Via China Daily

An employee works on a production line manufacturing steel structures at a factory in Huzhou, Zhejiang province, on May 17, 2020. [Photo/Agencies]

China’s factory activity expanded at a faster pace in June, beating expectations, Reuters reported Tuesday.

As per the report, China’s official manufacturing purchasing managers’ index (PMI) rose to a three-month high of 50.9 in June which analysts had expected to drop to 50.4 from 50.6 in May. Bloomberg, meanwhile, reported that China’s non-manufacturing PMI rose to 54.4.

The 50-point mark separates expansion from contraction.

Reuters said China’s economy continues to recover after the government lifted lockdowns and ramped up investment.

Bloomberg came to a similar conclusion, saying the data confirmed the trend of a gradual domestic recovery from the contraction in the first quarter and backed up the Chinese government’s stance on policy stimulus.

Reuters said the government has already rolled out a raft of easing steps this year, including reserve requirement cuts and targeted lending support and tax breaks for virus-hit firms. It has also ramped up local bond issuance in the hopes of spurring infrastructure growth.
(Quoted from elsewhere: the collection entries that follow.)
MapMan bin: Protein modification > acetylation > NatC N-terminal acetylase complex > catalytic component NAA30
Species: Chara braunii
Database: MapMan bin assignment (PLAZA 5.0)
Identifier: 18.2.3.1
Parent terms: is a Protein modification > acetylation > NatC N-terminal acetylase complex

Genes assigned to this bin (1):
- CBR_g48357
Organism: Homo sapiens
Evidence: text mining, prediction, high-throughput screens or automatic expansion of pathway diagrams; not curated as such by hand

Text-mined or predicted regulation:
Transcription factors without a cited paper, each regulates transcription of [this gene product]: ARID2, ASCL1, BCL6, BHLHE40, CEBPD, CEBPZ, CREB1, KDM5B, MAX, MXI1, MYB, MYC, MYCN, MYNN, MYOD1, NR2F1, PAX5, POU2F2, PRDM14, RARA, RXRA, SETDB1, SNAI2, SP1, TCF3, TFAP4, ZC3H8, ZFX, ZHX2, ZNF143, ZNF263, ZNF384 [ReMap, DoRothEA confidence D]; CEBPA, CTCF, EGR1, ESR1, ETS1, FOS, FOXA1, HNF4A, MITF, SOX2, SPI1, STAT1 [PAZAR, DoRothEA confidence D]; E2F4 [ARACNe-GTEx, PAZAR, DoRothEA confidence D]; FLI1, IRF3 [HOCOMOCO, ReMap, DoRothEA confidence C]; MBD1, MNT, SREBF2, STAT3 [ARACNe-GTEx, ReMap, DoRothEA confidence C]; SREBF1 [ENCODE-proximal, ReMap, DoRothEA confidence D]; TFAP2C [PAZAR, ReMap, DoRothEA confidence B]; TP73 [JASPAR, ReMap, DoRothEA confidence C]

Target: FOXK2
Identifier: Q01167
Protein name: Forkhead box protein K2
EMBL GEMs Endozoicomonas numazuensis DSM 25634: Lipids
Organism: Endozoicomonas numazuensis DSM 25634
5 reactions and 4 genes.
The model file names no subsystems; reactions are grouped by the subsystem or pathway that their identifiers have in BiGG, VMH, KEGG or MetaCyc.

1. Acetyl CoA C acyltransferase  decanoyl CoA (ACACT5r_1), EC 2.3.1.16
   Acetyl-CoA + Decanoyl CoA ⇌ 3-Oxododecanoyl-CoA + CoA  (cytosol)
   Genes: WP_034833755.1

2. Acetyl CoA C acyltransferase  dodecanoyl CoA (ACACT6r_1)
   Acetyl-CoA + Dodecanoyl CoA n C120CoA ⇌ 3-Oxotetradecanoyl-CoA + CoA  (cytosol)
   Genes: WP_034833755.1

3. Acyl CoA dehydrogenase  2 methylbutnoyl CoA (ACOAD20), EC 1.3.99.2
   O2 + 2 2-Methylbutanoyl-CoA → 2 H2O + 2 Trans-2-Methylbut-2-enoyl-CoA  (cytosol)
   Genes: WP_034833552.1 or WP_034842611.1

4. Acyl CoA dehydrogenase  decanoyl CoA (ACOAD4_1), EC 1.1.1, 1.3.99.3
   NAD+ + Decanoyl CoA ⇌ Trans-Dec-2-enoyl-CoA + H+ + NADH  (cytosol)
   Genes: WP_034842054.1 or WP_034842611.1

5. Acyl CoA dehydrogenase  dodecanoyl CoA (ACOAD5_1)
   NAD+ + Dodecanoyl CoA n C120CoA ⇌ H+ + NADH + Trans Dodec 2 enoyl CoA  (cytosol)
   Genes: WP_034842054.1 or WP_034842611.1

Genes: WP_034833755.1, WP_034833552.1, WP_034842611.1, WP_034842054.1
AGORA2 Selenomonas ruminantium AC2024: Nucleotide salvage pathway
Organism: Selenomonas ruminantium AC2024
4 reactions and 4 genes.

- Adenine + 5-Phospho-alpha-D-ribose 1-diphosphate => AMP + Diphosphate in the cytosol. Adenine Phosphoribosyltransferase (EC 2.4.2.7, 2.4.2.8), encoded by g.242786.CDS.1904.
- Guanine + 5-Phospho-alpha-D-ribose 1-diphosphate => GMP + Diphosphate in the cytosol. Guanine Phosphoribosyltransferase (EC 2.4.2.22, 2.4.2.7, 2.4.2.8), encoded by g.242786.CDS.1957.
- Hypoxanthine + 5-Phospho-alpha-D-ribose 1-diphosphate => IMP + Diphosphate in the cytosol. Hypoxanthine Phosphoribosyltransferase (Hypoxanthine) (EC 2.4.2.8), encoded by g.242786.CDS.1957.
- 5-Phospho-alpha-D-ribose 1-diphosphate + uracil => Diphosphate + UMP in the cytosol. uracil phosphoribosyltransferase (EC 2.4.2.9), encoded by (g.242786.CDS.1158 or g.242786.CDS.524) and g.242786.CDS.1158.
[Genes]
- A6J81_24240: phosphoenolpyruvate-protein phosphotransferase PtsI [K08483; EC 2.7.3.9]
- A6J81_24245: phosphocarrier protein HPr [K02784]
- A6J81_24235: glucose-specific phosphotransferase enzyme IIA component [K02777; EC 2.7.1.-]
- A6J81_07050: PTS glucose transporter subunit IIBC [K02779; EC 2.7.1.199]
- A6J81_09720: PTS N-acetyl glucosamine transporter subunit IIABC [K02804; EC 2.7.1.193]
- A6J81_15980: PTS N-acetyl glucosamine transporter subunit IIABC [K02804; EC 2.7.1.193]
- A6J81_03690: PTS sugar transporter subunit IIBC [K02791; EC 2.7.1.199, 2.7.1.208]
- A6J81_22180: PTS glucose transporter subunit IIB [K02791; EC 2.7.1.199, 2.7.1.208]
- A6J81_23550: PTS sugar transporter subunit IIC [K02810; EC 2.7.1.211]
- A6J81_22650: PTS cellobiose/arbutin/salicin transporter subunit IIBC [K02753; EC 2.7.1.-]
- A6J81_14140: PTS trehalose transporter subunit IIBC [K02819; EC 2.7.1.201]
- cmtB (A6J81_21375): PTS mannitol transporter subunit IIA [K02798; EC 2.7.1.197]
- A6J81_17955: PTS mannitol transporter subunit IICBA [K02800; EC 2.7.1.197]
- A6J81_21380: PTS mannitol transporter subunit IICBA [K02800; EC 2.7.1.197]
- A6J81_02735: PTS N N'-diacetylchitobiose transporter subunit IIA [K02759; EC 2.7.1.196, 2.7.1.205]
- A6J81_15755: PTS lactose/cellobiose transporter subunit IIA [K02759; EC 2.7.1.196, 2.7.1.205]
- A6J81_17475: PTS lactose/cellobiose transporter subunit IIA [K02759; EC 2.7.1.196, 2.7.1.205]
- A6J81_02725: PTS sugar transporter subunit IIB [K02760; EC 2.7.1.196, 2.7.1.205]
- A6J81_15750: PTS sugar transporter subunit IIB [K02760; EC 2.7.1.196, 2.7.1.205]
- A6J81_17490: PTS sugar transporter subunit IIB [K02760; EC 2.7.1.196, 2.7.1.205]
- A6J81_02730: PTS N,N'-diacetylchitobiose transporter subunit IIC [K02761]
- A6J81_17485: PTS sugar transporter subunit IIC [K02761]
- A6J81_13260: PTS fructose transporter subunit IIA [K02793; EC 2.7.1.191]
- A6J81_06430: PTS mannose transporter subunit IIAB [K02794; EC 2.7.1.191]
- A6J81_06435: PTS mannose/fructose/sorbose transporter subunit IIC [K02795]
- A6J81_13270: PTS sugar transporter subunit IIC [K02795]
- A6J81_06440: PTS mannose transporter subunit IID [K02796]
- A6J81_15555: PTS sorbose transporter subunit IIA [K02812; EC 2.7.1.206]
- A6J81_15560: PTS fructose transporter subunit IIB [K02813; EC 2.7.1.206]
- A6J81_15565: PTS mannose/fructose/sorbose transporter subunit IIC [K02814]
- A6J81_15570: PTS mannose transporter subunit IID [K02815]
- A6J81_20220: PTS N-acetylgalactosamine transporter subunit IIA [K02744; EC 2.7.1.-]
- A6J81_20235: PTS N-acetylgalactosamine transporter subunit IIB [K02745; EC 2.7.1.-]
- A6J81_20230: PTS mannose/fructose/sorbose/N-acetylgalactosamine transporter subunit IIC [K02746]
- A6J81_20225: PTS N-acetylgalactosamine transporter subunit IID [K02747]
- A6J81_20200: PTS N-acetylgalactosamine transporter subunit IIB [K10984; EC 2.7.1.-]
- A6J81_20195: PTS N-acetylgalactosamine transporter subunit IIC [K10985]
- A6J81_20190: PTS N-acetylgalactosamine transporter subunit IID [K10986]
- A6J81_17515: PTS fructose transporter subunit IIA [K17464; EC 2.7.1.203]
- A6J81_17520: PTS system mannose/fructose/N-acetylgalactosamine-transporter subunit IIB [K17465; EC 2.7.1.203]
- A6J81_17525: PTS sugar transporter subunit IIC [K17466]
- A6J81_17530: PTS fructose transporter subunit IID [K17467]
- A6J81_22705: PTS glucitol/sorbitol transporter subunit IIA [K02781; EC 2.7.1.198]
- srlE (A6J81_22710): PTS glucitol/sorbitol transporter subunit IIB [K02782; EC 2.7.1.198]
- srlA (A6J81_22715): PTS glucitol/sorbitol transporter subunit IIC [K02783]
- cmtB (A6J81_08430): PTS mannitol transporter subunit IIA [K02821; EC 2.7.1.194]
- A6J81_14530: PTS ascorbate transporter subunit IIA [K02821; EC 2.7.1.194]
- A6J81_08275: PTS ascorbate transporter subunit IIB [K02822; EC 2.7.1.194]
- A6J81_08425: PTS ascorbate transporter subunit IIB [K02822; EC 2.7.1.194]
- A6J81_14535: ascorbate-specific phosphotransferase enzyme IIB component [K02822; EC 2.7.1.194]
- A6J81_08280: PTS ascorbate transporter subunit IIC [K03475]
- A6J81_08420: PTS ascorbate transporter subunit IIC [K03475]
- A6J81_14540: PTS ascorbate transporter subunit IIC [K03475]
- A6J81_00150: bifunctional PTS fructose transporter subunit IIA/HPr protein [K11183; EC 2.7.1.202]
- A6J81_00160: PTS fructose transporter subunit IIBC [K02770; EC 2.7.1.202]
- A6J81_08400: PTS fructose transporter subunit IIC [K02770; EC 2.7.1.202]
- A6J81_17655: PTS fructose transporter subunit IIC [K02770; EC 2.7.1.202]
- A6J81_08405: PTS fructose transporter subunit IIB [K02769; EC 2.7.1.202]
- A6J81_17650: PTS fructose transporter subunit IIB [K02769; EC 2.7.1.202]
- A6J81_08410: PTS fructose transporter subunit IIA [K02768; EC 2.7.1.202]
- A6J81_17645: PTS fructose transporter subunit IIA [K02768; EC 2.7.1.202]
- A6J81_00155: 1-phosphofructokinase [K00882; EC 2.7.1.56]
- A6J81_21905: phosphoenolpyruvate-protein phosphotransferase PtsP [K08484; EC 2.7.3.9]
- A6J81_19825: HPr family phosphocarrier protein [K08485]
- A6J81_19835: PTS IIA-like nitrogen regulatory protein PtsN [K02806; EC 2.7.1.-]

China’s “overall manufacturing demand recovered at a fast clip,” Wang Zhe, senior economist at Caixin Insight Group, told Reuters.

The data show that manufacturing is still leading the recovery in China, Zhou Hao, senior emerging markets economist at Commerzbank AG in Singapore, told Bloomberg. “China’s GDP growth is very likely to turn positive in the second quarter.”